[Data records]
BEGIN
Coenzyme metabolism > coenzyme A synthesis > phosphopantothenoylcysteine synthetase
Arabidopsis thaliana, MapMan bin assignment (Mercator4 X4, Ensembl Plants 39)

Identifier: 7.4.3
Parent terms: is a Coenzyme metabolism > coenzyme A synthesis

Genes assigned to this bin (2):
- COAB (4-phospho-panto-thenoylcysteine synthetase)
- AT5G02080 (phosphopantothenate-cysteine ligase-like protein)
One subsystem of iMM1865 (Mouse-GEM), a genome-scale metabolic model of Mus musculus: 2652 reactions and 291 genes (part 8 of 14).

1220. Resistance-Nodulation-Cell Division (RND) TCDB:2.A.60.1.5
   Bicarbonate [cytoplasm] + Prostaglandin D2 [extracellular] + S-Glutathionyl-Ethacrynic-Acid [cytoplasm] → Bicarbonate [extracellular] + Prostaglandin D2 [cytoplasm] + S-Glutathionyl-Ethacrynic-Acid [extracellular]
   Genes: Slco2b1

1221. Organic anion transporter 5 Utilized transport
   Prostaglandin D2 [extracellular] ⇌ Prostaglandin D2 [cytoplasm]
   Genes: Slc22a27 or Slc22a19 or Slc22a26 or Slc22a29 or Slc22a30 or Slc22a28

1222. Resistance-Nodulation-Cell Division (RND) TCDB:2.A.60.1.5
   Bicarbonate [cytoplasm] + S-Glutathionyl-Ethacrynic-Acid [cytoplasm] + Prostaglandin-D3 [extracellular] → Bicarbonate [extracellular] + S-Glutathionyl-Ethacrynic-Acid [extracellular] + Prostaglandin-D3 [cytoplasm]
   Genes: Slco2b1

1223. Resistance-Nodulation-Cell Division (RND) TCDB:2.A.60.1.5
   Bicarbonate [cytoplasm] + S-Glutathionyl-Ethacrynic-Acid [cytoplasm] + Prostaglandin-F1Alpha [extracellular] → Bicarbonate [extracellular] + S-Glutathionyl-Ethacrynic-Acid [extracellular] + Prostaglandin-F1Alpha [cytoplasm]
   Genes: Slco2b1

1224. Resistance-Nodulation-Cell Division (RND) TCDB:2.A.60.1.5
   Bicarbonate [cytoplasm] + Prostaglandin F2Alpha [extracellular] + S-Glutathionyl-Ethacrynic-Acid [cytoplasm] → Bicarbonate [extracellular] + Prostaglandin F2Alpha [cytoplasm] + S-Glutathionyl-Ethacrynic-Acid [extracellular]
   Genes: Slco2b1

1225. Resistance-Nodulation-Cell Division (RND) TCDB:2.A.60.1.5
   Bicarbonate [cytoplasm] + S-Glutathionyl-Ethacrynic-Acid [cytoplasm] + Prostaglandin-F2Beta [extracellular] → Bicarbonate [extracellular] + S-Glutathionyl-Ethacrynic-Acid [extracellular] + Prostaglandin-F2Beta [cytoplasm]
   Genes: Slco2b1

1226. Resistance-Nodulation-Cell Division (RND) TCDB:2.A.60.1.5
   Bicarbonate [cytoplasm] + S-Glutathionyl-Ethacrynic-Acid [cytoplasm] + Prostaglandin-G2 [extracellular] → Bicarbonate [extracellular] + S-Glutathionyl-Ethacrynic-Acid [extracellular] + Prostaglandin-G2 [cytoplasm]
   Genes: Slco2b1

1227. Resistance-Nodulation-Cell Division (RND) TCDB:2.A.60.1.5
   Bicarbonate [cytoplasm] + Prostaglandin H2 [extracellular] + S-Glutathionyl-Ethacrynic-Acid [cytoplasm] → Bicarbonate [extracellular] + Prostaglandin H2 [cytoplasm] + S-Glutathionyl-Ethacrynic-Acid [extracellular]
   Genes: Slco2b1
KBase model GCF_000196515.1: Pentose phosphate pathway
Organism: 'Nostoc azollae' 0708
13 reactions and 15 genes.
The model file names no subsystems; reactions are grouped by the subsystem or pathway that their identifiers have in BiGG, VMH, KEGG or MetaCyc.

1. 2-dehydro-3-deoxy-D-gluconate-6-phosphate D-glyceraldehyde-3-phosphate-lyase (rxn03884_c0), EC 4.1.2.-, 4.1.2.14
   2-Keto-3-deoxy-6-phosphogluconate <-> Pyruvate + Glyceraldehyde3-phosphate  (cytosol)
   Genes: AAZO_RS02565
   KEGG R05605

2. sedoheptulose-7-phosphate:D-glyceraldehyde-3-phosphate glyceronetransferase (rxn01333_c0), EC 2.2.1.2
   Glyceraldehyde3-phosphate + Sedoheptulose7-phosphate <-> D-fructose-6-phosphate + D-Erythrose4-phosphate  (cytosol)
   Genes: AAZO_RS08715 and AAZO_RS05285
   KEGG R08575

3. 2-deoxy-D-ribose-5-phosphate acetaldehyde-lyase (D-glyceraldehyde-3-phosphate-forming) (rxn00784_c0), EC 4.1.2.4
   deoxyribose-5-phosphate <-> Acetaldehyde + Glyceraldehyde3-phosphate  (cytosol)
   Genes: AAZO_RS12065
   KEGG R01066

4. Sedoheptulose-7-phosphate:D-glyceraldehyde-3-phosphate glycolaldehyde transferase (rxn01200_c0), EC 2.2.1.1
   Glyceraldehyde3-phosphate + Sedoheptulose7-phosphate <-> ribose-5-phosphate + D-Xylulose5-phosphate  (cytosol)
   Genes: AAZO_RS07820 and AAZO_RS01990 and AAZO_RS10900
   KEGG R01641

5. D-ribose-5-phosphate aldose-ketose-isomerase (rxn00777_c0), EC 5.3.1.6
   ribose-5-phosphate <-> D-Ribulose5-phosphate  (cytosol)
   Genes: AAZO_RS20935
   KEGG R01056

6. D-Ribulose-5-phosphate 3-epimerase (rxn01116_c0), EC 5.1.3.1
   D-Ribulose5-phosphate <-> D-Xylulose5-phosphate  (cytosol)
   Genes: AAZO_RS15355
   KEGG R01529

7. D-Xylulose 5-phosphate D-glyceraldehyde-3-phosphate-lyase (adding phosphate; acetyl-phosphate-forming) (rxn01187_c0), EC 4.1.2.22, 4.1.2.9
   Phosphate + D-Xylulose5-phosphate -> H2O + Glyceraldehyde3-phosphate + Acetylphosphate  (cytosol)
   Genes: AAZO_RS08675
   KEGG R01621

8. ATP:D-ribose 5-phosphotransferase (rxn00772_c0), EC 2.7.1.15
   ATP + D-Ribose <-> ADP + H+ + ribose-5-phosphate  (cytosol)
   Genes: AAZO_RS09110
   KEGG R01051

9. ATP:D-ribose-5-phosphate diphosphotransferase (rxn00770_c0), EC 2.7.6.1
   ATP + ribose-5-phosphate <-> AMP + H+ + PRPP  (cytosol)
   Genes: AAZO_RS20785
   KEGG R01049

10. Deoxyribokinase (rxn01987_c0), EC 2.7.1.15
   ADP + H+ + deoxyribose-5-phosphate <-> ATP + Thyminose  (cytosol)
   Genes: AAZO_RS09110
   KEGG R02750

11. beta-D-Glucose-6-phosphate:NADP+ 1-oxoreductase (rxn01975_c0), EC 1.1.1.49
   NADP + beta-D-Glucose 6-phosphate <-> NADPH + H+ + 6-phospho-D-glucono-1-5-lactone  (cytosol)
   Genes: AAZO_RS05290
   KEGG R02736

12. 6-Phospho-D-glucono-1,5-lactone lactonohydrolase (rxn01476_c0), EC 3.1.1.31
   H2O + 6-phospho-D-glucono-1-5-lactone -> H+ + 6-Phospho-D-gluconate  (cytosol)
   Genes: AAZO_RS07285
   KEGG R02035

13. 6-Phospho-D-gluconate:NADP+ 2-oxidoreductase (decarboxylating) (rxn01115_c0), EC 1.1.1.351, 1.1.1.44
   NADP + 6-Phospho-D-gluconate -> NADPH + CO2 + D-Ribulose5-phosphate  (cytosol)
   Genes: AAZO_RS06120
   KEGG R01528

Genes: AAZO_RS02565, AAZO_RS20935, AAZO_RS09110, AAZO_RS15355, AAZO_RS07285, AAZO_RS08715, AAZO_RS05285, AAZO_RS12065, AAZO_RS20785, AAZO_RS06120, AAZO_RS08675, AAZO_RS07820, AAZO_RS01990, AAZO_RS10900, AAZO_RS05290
END
→ **WHAT TO PRODUCE**: Report every line of the records that contains the word "Coenzyme".

→ **SOLVED EXERCISE**:
Coenzyme metabolism > coenzyme A synthesis > phosphopantothenoylcysteine synthetase
Parent terms: is a Coenzyme metabolism > coenzyme A synthesis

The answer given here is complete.